Between 770 and 550 B.C.E., in a hilltop village called Alto de la Cruz near the modern Spanish city of Navarro, one infant girl received an unusual burial: Although people in Iron Age Spain usually cremated their dead, the girl was laid to rest beneath the floors of an elaborately decorated dwelling, with grave goods including bronze rings, a shell from the Mediterranean, and three whole sheep or goats. And she wasn’t alone: Archaeologists working in the 1940s and ’50s found dozens of infants buried below the floors in Alto de la Cruz and another nearby village built more than 2600 years ago. “The main question was: What is special about these children?” says Roberto Risch, an archaeologist at the Autonomous University of Barcelona. Now, researchers know that four of the 35 buried babies had chromosomal abnormalities and likely could not have lived long, given the medical care of the time.
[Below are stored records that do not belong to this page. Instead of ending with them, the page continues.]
Gene list: Acute myelomonocytic leukemia
Species: Homo sapiens
Database: Enrichr library Rare Diseases AutoRIF ARCHS4 Predictions
Set type: genes associated with a disease
Resource: https://amp.pharm.mssm.edu/geneshot/

Genes (200):
ACSL1, ADAM8, ADCY7, ADGRE2, ADGRE5, AKNA, AMPD3, AOAH, AP5B1, APBB1IP, APOBR, ARAP1, ARHGAP27, ARHGAP30, ARHGAP4, ARHGAP45, ARHGEF2, ARRB2, BCL3, C5AR1, CCR1, CCR5, CD4, CD53, CD68,
CEBPB, CHST11, CORO1A, CRTC2, CSF2RB, CSK, CTDSP1, CTSS, CTSZ, CYBA, CYTH1, CYTH4, DENND4B, DHX58, DNM2, DOCK2, DOCK8, DOK3, EFHD2, EHBP1L1, EHD1, ELF4, ELL, EMILIN2, EML3,
FBRS, FCGRT, FERMT3, FGR, FMNL1, FOSL2, GAK, GBP2, GMIP, GNAI2, GPSM3, GRAMD1A, GRK2, GRK6, GRN, HCK, HCLS1, HELZ2, HLA-A, HLA-B, HLA-E, IFNGR2, IL10RA, IL17RA, IL4R,
IRF5, ISY1-RAB43, ITGAM, ITGAX, KLF13, LAPTM5, LCP1, LCP2, LGALS9, LILRB1, LILRB2, LILRB3, LILRB4, LITAF, LRCH4, LSP1, LYN, MAN2B1, MAPKAPK2, MCL1, MGAT1, MPEG1, MSN, MX2, MYO1F,
MYO1G, MYO9B, NADK, NBEAL2, NCF1, NCF1B, NCF2, NCF4, NCKAP1L, NFKB1, NFKB2, NFKBIE, NINJ1, NLRC5, NOD2, NPL, NRROS, OGFR, OSCAR, PARP10, PARVG, PFKFB3, PIK3AP1, PIK3CD, PIK3R5,
PILRA, PIM3, PLCB2, PLEK, PLEKHO1, PLEKHO2, PPM1M, PPP1R18, PPP6R1, PRKCD, PRMT2IP, PSAP, PTK2B, PTPN6, RAB35, RAPGEF1, RASSF5, RELB, RELT, RHOG, RIN3, RNF19B, RPS6KA1, SBNO2, SH3BP1,
SHKBP1, SIGLEC1, SIGLEC9, SIPA1, SIRPA, SLC15A3, SMAP2, SPI1, SQOR, STAT5A, STAT5B, STAT6, STK40, STX11, STXBP2, SUN2, SYK, TAP1, TBC1D2B, TBXAS1, TCIRG1, TEP1, TFEB, TGFB1, THEMIS2,
TICAM1, TLN1, TLR2, TLR4, TLR8, TMEM127, TNFAIP2, TNFRSF14, TNFRSF1B, TNIP1, TRAF1, TRAPPC10, TRIM25, TYK2, TYMP, UNC13D, UNC93B1, VASP, VAV1, VSIR, WAS, WDR81, WIPF1, ZC3H12A, ZNF710
Organism: Homo sapiens
Source: DisGeNET, all sources
Class: Neoplastic Process

Score 0.1 to 0.3 (1):
TP53

Score below 0.1, mostly text-mined (67):
ERBB2, ESR1, PGR, CDKN2A, PTCH1, SKP2, GDF15, AKT1, ALK, ANXA6, APOA1, B2M, BCL2, BRCA1, BRAF, BRCA2, CA9, CALCR, CALR, CASP7, CTSD, CYP19A1, DAPK1, NQO1, DLAT,
EDNRB, ESR2, F9, GATA3, HOXA9, KRAS, L1CAM, LPA, SMAD4, MMP9, MMP14, MST1R, MT-CO2, NGFR, NOTCH1, TAS2R38, PTEN, PTGS2, RAB1A, RAD51, RET, S100A6, CCL2, SLC6A8, TCF3,
VIM, CCDC6, SPHK1, PDPN, LAMP3, CD274, CMTR2, WDR19, NANOG, UBASH3B, HT, OR10A4, MIR125A, MIR375, MIR608, MTCO2P12, H3P10

Disease: Locally Recurrent Malignant Neoplasm
UMLS: C2986682
Organism: Mus musculus
Source: miEAA, GO Annotations indirect mature

microRNAs (4):
- mmu-miR-219a-5p
- mmu-miR-223-3p
- mmu-miR-340-5p
- mmu-miR-362-5p

microRNA set: regulation of mesenchymal stem cell differentiation (GO:2000739)
MIR1-2 (Homo sapiens): relations recorded in curated interaction databases

MIR1-2 interacts with ADARB1 (BioGRID) [PMID 28431233]; APOBEC3B (BioGRID) [PMID 28431233]; ATF1 (BioGRID) [PMID 28431233]; C1QBP (BioGRID) [PMID 28431233]; CPSF1 (BioGRID) [PMID 28431233]; CPSF7 (BioGRID) [PMID 28431233]; DARS1 (BioGRID) [PMID 28431233]; DDX1 (BioGRID) [PMID 28431233]; DDX21 (BioGRID) [PMID 28431233]; DDX3X (BioGRID) [PMID 28431233]; DDX49 (BioGRID) [PMID 28431233]; DHX36 (BioGRID) [PMID 28431233]; DHX37 (BioGRID) [PMID 28431233]; EDC4 (BioGRID) [PMID 28431233]; EIF2AK2 (BioGRID) [PMID 28431233]; EPRS1 (BioGRID) [PMID 28431233]; FAM98A (BioGRID) [PMID 28431233]; FUS (BioGRID) [PMID 28431233]; GRSF1 (BioGRID) [PMID 28431233]; HNRNPA0 (BioGRID) [PMID 28431233]; HNRNPA1 (BioGRID) [PMID 28431233]; HNRNPA2B1 (BioGRID) [PMID 28431233]; HNRNPA3 (BioGRID) [PMID 28431233]; HNRNPF (BioGRID) [PMID 28431233]; HNRNPH1 (BioGRID) [PMID 28431233].
MIR1-2 interacts with HNRNPH2 (BioGRID) [PMID 28431233]; HNRNPH3 (BioGRID) [PMID 28431233]; HNRNPK (BioGRID) [PMID 28431233]; HNRNPL (BioGRID) [PMID 28431233]; HNRNPM (BioGRID) [PMID 28431233]; HNRNPR (BioGRID) [PMID 28431233]; IARS1 (BioGRID) [PMID 28431233]; IGF2BP1 (BioGRID) [PMID 28431233]; IGF2BP2 (BioGRID) [PMID 28431233]; IGF2BP3 (BioGRID) [PMID 28431233]; KARS1 (BioGRID) [PMID 28431233]; LARP7 (BioGRID) [PMID 28431233]; LARS1 (BioGRID) [PMID 28431233]; LIN28A (BioGRID) [PMID 28431233]; LIN28B (BioGRID) [PMID 28431233]; LRPPRC (BioGRID) [PMID 28431233]; MARS1 (BioGRID) [PMID 28431233]; MATR3 (BioGRID) [PMID 28431233]; NOL6 (BioGRID) [PMID 28431233]; NONO (BioGRID) [PMID 28431233]; NUDT21 (BioGRID) [PMID 28431233]; P3H1 (BioGRID) [PMID 28431233]; PATL1 (BioGRID) [PMID 28431233]; PDCD11 (BioGRID) [PMID 28431233]; PLOD1 (BioGRID) [PMID 28431233].
MIR1-2 interacts with PRMT1 (BioGRID) [PMID 28431233]; PTBP1 (BioGRID) [PMID 28431233]; PTBP3 (BioGRID) [PMID 28431233]; PUF60 (BioGRID) [PMID 28431233]; PUM1 (BioGRID) [PMID 28431233]; QARS1 (BioGRID) [PMID 28431233]; RARS1 (BioGRID) [PMID 28431233]; RBM14 (BioGRID) [PMID 28431233]; RBM14-RBM4 (BioGRID) [PMID 28431233]; RBM4 (BioGRID) [PMID 28431233]; RBMS2 (BioGRID) [PMID 28431233]; RTCB (BioGRID) [PMID 28431233]; SF3B1 (BioGRID) [PMID 28431233]; SF3B2 (BioGRID) [PMID 28431233]; SF3B3 (BioGRID) [PMID 28431233]; SFPQ (BioGRID) [PMID 28431233]; STRBP (BioGRID) [PMID 28431233]; SUGP2 (BioGRID) [PMID 28431233]; SYMPK (BioGRID) [PMID 28431233]; SYNCRIP (BioGRID) [PMID 28431233]; TAF15 (BioGRID) [PMID 28431233]; TRA2A (BioGRID) [PMID 28431233]; TRA2B (BioGRID) [PMID 28431233]; TRIM71 (BioGRID) [PMID 28431233]; UPF1 (BioGRID) [PMID 28431233].
MIR1-2 interacts with UTP20 (BioGRID) [PMID 28431233]; YBX1 (BioGRID) [PMID 28431233]; YBX2 (BioGRID) [PMID 28431233]; YBX3 (BioGRID) [PMID 28431233]; ZNF346 (BioGRID) [PMID 28431233].
Organism: Homo sapiens
Source: miEAA, NPInter mature

microRNAs (1):
- hsa-miR-106a-3p

microRNA set: RP11-540A21.2
# Artery - Coronary Male 20-29

Organism: Homo sapiens
Source: Enrichr library GTEx Tissues V8 2023
Set type: genes expressed above or below average in a tissue or tissue sample
Resource: https://gtexportal.org/home/

Up-regulated or higher (93):
BACE2 COL4A2 MTHFD2 VCAN HEYL SULF1 MYBL1 EDNRA BMP1 CHST3 TIMP1 THBS2 BGN EPHA8 SH3RF3 CLIC4 ADAMTS9 NUDT4 RASL11A CD151 FBLIM1 MEDAG ZFHX3 TBXA2R PDGFA
COL15A1 TAGLN JAG1 ITGB3 JADE1 PPP1R14A TIPE3 PLPP1 LGR6 ARTN IGFBP7 MSC TNC CTPS1 HAPLN1 TEX2 LTBP1 MTHFD1L PDE3A GALNT2 PAWR COL4A1 TGM2 IL33 KCTD10
MFAP4 ID4 HTR1B CCDC3 ATP10A ELN ARL4AP5 MCAM TRPC4 COL18A1 OGN TBX18 CMKLR1 FRK KCNK15 ADAMTS15 ADAMTS8 ACTA2 NTF3 SPRY4 MICAL2 EPAS1 AEBP1 ANTXR1 FSTL3
GLIS2 ACTN1 GJA5 ENPP4 TRABD2B PCSK7 TNFRSF11B CHSY1 NT5DC2 C1QTNF1 AOC3 MFGE8 PTGIS PLA2G5 WFDC1 FMOD S1PR3 INHBA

In a study published today in Nature Communications , researchers discovered that the girl with rings and two other buried infants had Down syndrome, also known as trisomy 21. Another infant had trisomy 18, or Edwards syndrome. It’s the first time the latter condition has been identified in the archaeological record. “This was totally unexpected,” says Risch, a co-author of the new study. Given that Down syndrome occurs in an estimated one in 700 pregnancies today, “four out of 35 is quite a lot.” The study supports previou...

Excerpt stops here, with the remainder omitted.